◆ Entries supplied:
Cardiolipin Biosynthesis CL(a-15:0/17:0/a-17:0/i-20:0) (SMP0224532)

Organism: Homo sapiens
Category: Metabolite Pathway / Metabolic

Reactions among these elements
1. Dihydroxyacetone phosphate + NADH => Glycerol 3-phosphate + NAD; catalysed by Glycerol-3-phosphate dehydrogenase [NAD(+)], cytoplasmic (GPD1)

Proteins
Glycerol-3-phosphate dehydrogenase [NAD(+)], cytoplasmic (GPD1, P21695); 1-Acyl-sn-glycerol-3-phosphate acyltransferase epsilon (AGPAT5, Q9NUQ2); Phosphatidate cytidylyltransferase 2 (CDS2, O95674); CDP-diacylglycerol--glycerol-3-phosphate 3-phosphatidyltransferase, mitochondrial (PGS1, Q32NB8); Phosphatidylglycerophosphatase and protein-tyrosine phosphatase 1 (PTPMT1, Q8WUK0); Cardiolipin synthase (CRLS1, Q9UJA2); Glycerol-3-phosphate acyltransferase

Genes in the diagram
GPAM

Metabolites
Anteisopentadecanoyl-CoA; CDP-DG(a-17:0/i-20:0); Coenzyme A; Cytidine monophosphate; Cytidine triphosphate; Dihydroxyacetone phosphate; Glycerol 3-phosphate; Heptadecanoyl-CoA; Hydrogen Ion; NAD; NADH; PG(16:0/16:0); Phosphate; Pyrophosphate; Water

Summary
Cardiolipin (CL) is an important component of the inner mitochondrial membrane where it constitutes about 20% of the total lipid composition. It is essential for the optimal function of numerous enzymes that are involved in mitochondrial energy metabolism (Wikipedia). Cardiolipin biosynthesis occurs mainly in the mitochondria, but there also exists an alternative synthesis route for CDP-diacylglycerol that takes place in the endoplasmic reticulum. This second route may supplement this pathway. All membrane-localized enzymes are coloured dark green in the image. First, dihydroxyacetone phosphate (or glycerone phosphate) from glycolysis is used by the cytosolic enzyme glycerol-3-phosphate dehydrogenase [NAD(+)] to synthesize sn-glycerol 3-phosphate. Second, the mitochondrial outer membrane enzyme glycerol-3-phosphate acyltransferase esterifies an acyl-group to the sn-1 position of sn-glycerol 3-phosphate to form 1-acyl-sn-glycerol 3-phosphate (lysophosphatidic acid or LPA). Third, the enzyme 1-acyl-sn-glycerol-3-phosphate acyltransferase converts LPA into phosphatidic acid (PA or 1,2-diacyl-sn-glycerol 3-phosphate) by esterifying an acyl-group to the sn-2 position of the glycerol backbone. PA is then transferred to the inner mitochondrial membrane to continue cardiolipin synthesis. Fourth, magnesium-dependent phosphatidate cytidylyltransferase catalyzes the conversion of PA into CDP-diacylglycerol. Fifth, CDP-diacylglycerol--glycerol-3-phosphate 3-phosphatidyltransferase synthesizes phosphatidylglycerophosphate (PGP). Sixth, phosphatidylglycerophosphatase and protein-tyrosine phosphatase dephosphorylates PGP to form phosphatidylglycerol (PG). Last, cardiolipin synthase catalyzes the synthesis of cardiolipin by transferring a phosphatidyl group from a second CDP-diacylglycerol to PG. It requires a divalent metal cation cofactor.

References
PMID 16678169, PMID 21173190, PMID 22409430, PMID 18238778, PMID 16460752, PMID 24549054, PMID 7772607, PMID 14702039, PMID 17974005
[Ubiquinone biosynthesis, eukaryotes, 4-hydroxybenzoate + polyprenyl-PP => ubiquinone (module M00128, complete in this genome)]
1) 4-Hydroxybenzoate + all-trans-Polyprenyl diphosphate <=> 4-Hydroxy-3-polyprenylbenzoate. all-trans-Polyprenyl diphosphate + 4-Hydroxybenzoate <=> 4-Hydroxy-3-polyprenylbenzoate + Diphosphate (R05000, EC 2.5.1.39). Catalysed by 4-hydroxybenzoate polyprenyltransferase: DEHA2A13794g.
2) 4-Hydroxy-3-polyprenylbenzoate <=> 3,4-Dihydroxy-5-polyprenylbenzoate. 4-Hydroxy-3-polyprenylbenzoate + 2 Reduced [2Fe-2S] ferredoxin + Oxygen + 2 H+ <=> 3,4-Dihydroxy-5-polyprenylbenzoate + 2 Oxidized [2Fe-2S] ferredoxin + H2O (R08770, EC 1.14.15.45). Catalysed by 4-hydroxy-3-polyprenylbenzoate 5-hydroxylase / 2-methoxy-6-polyprenylphenol 4-hydroxylase: DEHA2E14740g.
3) 3,4-Dihydroxy-5-polyprenylbenzoate <=> 3-Methoxy-4-hydroxy-5-polyprenylbenzoate. 3,4-Dihydroxy-5-polyprenylbenzoate + S-Adenosyl-L-methionine <=> 3-Methoxy-4-hydroxy-5-polyprenylbenzoate + S-Adenosyl-L-homocysteine (R08771, EC 2.1.1.114). Catalysed by polyprenyldihydroxybenzoate methyltransferase / 3-demethylubiquinol 3-O-methyltransferase: DEHA2F12100g.
4) 3-Methoxy-4-hydroxy-5-polyprenylbenzoate <=> 2-Polyprenyl-6-methoxyphenol. 3-Methoxy-4-hydroxy-5-polyprenylbenzoate <=> 2-Polyprenyl-6-methoxyphenol + CO2 (R08772, EC 4.1.1.130). Catalysed by 4-hydroxy-3-methoxy-5-polyprenylbenzoate decarboxylase: DEHA2G15796g.
5) 2-Polyprenyl-6-methoxyphenol <=> 2-Methoxy-6-all-trans-polyprenyl-1,4-benzoquinol. 2-Polyprenyl-6-methoxyphenol + 2 Reduced [2Fe-2S] ferredoxin + Oxygen + 2 H+ <=> 2-Methoxy-6-all-trans-polyprenyl-1,4-benzoquinol + 2 Oxidized [2Fe-2S] ferredoxin + H2O (R13426, EC 1.14.15.46). Catalysed by 4-hydroxy-3-polyprenylbenzoate 5-hydroxylase / 2-methoxy-6-polyprenylphenol 4-hydroxylase: DEHA2E14740g.
6) 2-Methoxy-6-all-trans-polyprenyl-1,4-benzoquinol <=> 5-Methoxy-2-methyl-3-(all-trans-polyprenyl)benzene-1,4-diol. S-Adenosyl-L-methionine + 2-Methoxy-6-all-trans-polyprenyl-1,4-benzoquinol <=> S-Adenosyl-L-homocysteine + 5-Methoxy-2-methyl-3-(all-trans-polyprenyl)benzene-1,4-diol (R09737, EC 2.1.1.201). Catalysed by 2-methoxy-6-polyprenyl-1,4-benzoquinol methylase: DEHA2D11022g.
7) 5-Methoxy-2-methyl-3-(all-trans-polyprenyl)benzene-1,4-diol => 2-Polyprenyl-3-methyl-6-methoxy-1,4-benzoquinone. Reaction R13456. No gene of this genome is placed on this step.
8) 2-Polyprenyl-3-methyl-6-methoxy-1,4-benzoquinone <=> 2-Polyprenyl-3-methyl-5-hydroxy-6-methoxy-1,4-benzoquinone. 2-Polyprenyl-3-methyl-6-methoxy-1,4-benzoquinone + NADH + Oxygen <=> 2-Polyprenyl-3-methyl-5-hydroxy-6-methoxy-1,4-benzoquinone + NAD+ + H2O (R13408, EC 1.14.13.253). Catalysed by 3-demethoxyubiquinone 3-hydroxylase (NADH): DEHA2E15114g.
9) 2-Polyprenyl-3-methyl-5-hydroxy-6-methoxy-1,4-benzoquinone <=> Ubiquinone. 2-Polyprenyl-3-methyl-5-hydroxy-6-methoxy-1,4-benzoquinone + S-Adenosyl-L-methionine <=> Ubiquinone + S-Adenosyl-L-homocysteine (R08781, EC 2.1.1.64). Catalysed by polyprenyldihydroxybenzoate methyltransferase / 3-demethylubiquinol 3-O-methyltransferase: DEHA2F12100g.

[C5 isoprenoid biosynthesis, mevalonate pathway (module M00095, complete in this genome)]
1) Acetyl-CoA <=> Acetoacetyl-CoA. 2 Acetyl-CoA <=> CoA + Acetoacetyl-CoA (R00238, EC 2.3.1.16, 2.3.1.9). Catalysed by acetyl-CoA C-acetyltransferase: DEHA2F08712g; acetyl-CoA acyltransferase 1: DEHA2B16368g, DEHA2D18480g, DEHA2E18282g.
2) Acetoacetyl-CoA + Acetyl-CoA <=> (S)-3-Hydroxy-3-methylglutaryl-CoA. (S)-3-Hydroxy-3-methylglutaryl-CoA + CoA <=> Acetyl-CoA + H2O + Acetoacetyl-CoA (R01978, EC 2.3.3.10). Catalysed by hydroxymethylglutaryl-CoA synthase: DEHA2A02926g.
3) (S)-3-Hydroxy-3-methylglutaryl-CoA <=> (R)-Mevalonate. (R)-Mevalonate + CoA + 2 NADP+ <=> (S)-3-Hydroxy-3-methylglutaryl-CoA + 2 NADPH + 2 H+ (R02082, EC 1.1.1.34). Catalysed by hydroxymethylglutaryl-CoA reductase (NADPH): DEHA2D09372g.
4) (R)-Mevalonate <=> (R)-5-Phosphomevalonate. ATP + (R)-Mevalonate <=> ADP + (R)-5-Phosphomevalonate (R02245, EC 2.7.1.36). Catalysed by mevalonate kinase: DEHA2F11176g.
5) (R)-5-Phosphomevalonate <=> (R)-5-Diphosphomevalonate. ATP + (R)-5-Phosphomevalonate <=> ADP + (R)-5-Diphosphomevalonate (R03245, EC 2.7.4.2). Catalysed by phosphomevalonate kinase: DEHA2G18392g.
6) (R)-5-Diphosphomevalonate <=> Isopentenyl diphosphate. ATP + (R)-5-Diphosphomevalonate <=> ADP + Orthophosphate + Isopentenyl diphosphate + CO2 (R01121, EC 4.1.1.33). Catalysed by diphosphomevalonate decarboxylase: DEHA2A13398g.
7) Isopentenyl diphosphate <=> Dimethylallyl diphosphate (R01123, EC 5.3.3.2). Catalysed by isopentenyl-diphosphate Delta-isomerase: DEHA2G18832g.

[Tryptophan biosynthesis, chorismate => tryptophan (module M00023, complete in this genome)]
1) Chorismate <=> Anthranilate. Chorismate + Ammonia <=> Anthranilate + Pyruvate + H2O (R00985, EC 4.1.3.27). Catalysed by anthranilate synthase / indole-3-glycerol phosphate synthase: DEHA2B12034g; anthranilate synthase component I: DEHA2A07480g. Alternatively: Chorismate + L-Glutamine <=> Anthranilate + Pyruvate + L-Glutamate (R00986, EC 4.1.3.27). Catalysed by anthranilate synthase / indole-3-glycerol phosphate synthase: DEHA2B12034g; anthranilate synthase component I: DEHA2A07480g.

◆ What is expected:
Report each line of the material in which the string "module" occurs.

◆ Answer for this exercise:
[Ubiquinone biosynthesis, eukaryotes, 4-hydroxybenzoate + polyprenyl-PP => ubiquinone (module M00128, complete in this genome)]
[C5 isoprenoid biosynthesis, mevalonate pathway (module M00095, complete in this genome)]
[Tryptophan biosynthesis, chorismate => tryptophan (module M00023, complete in this genome)]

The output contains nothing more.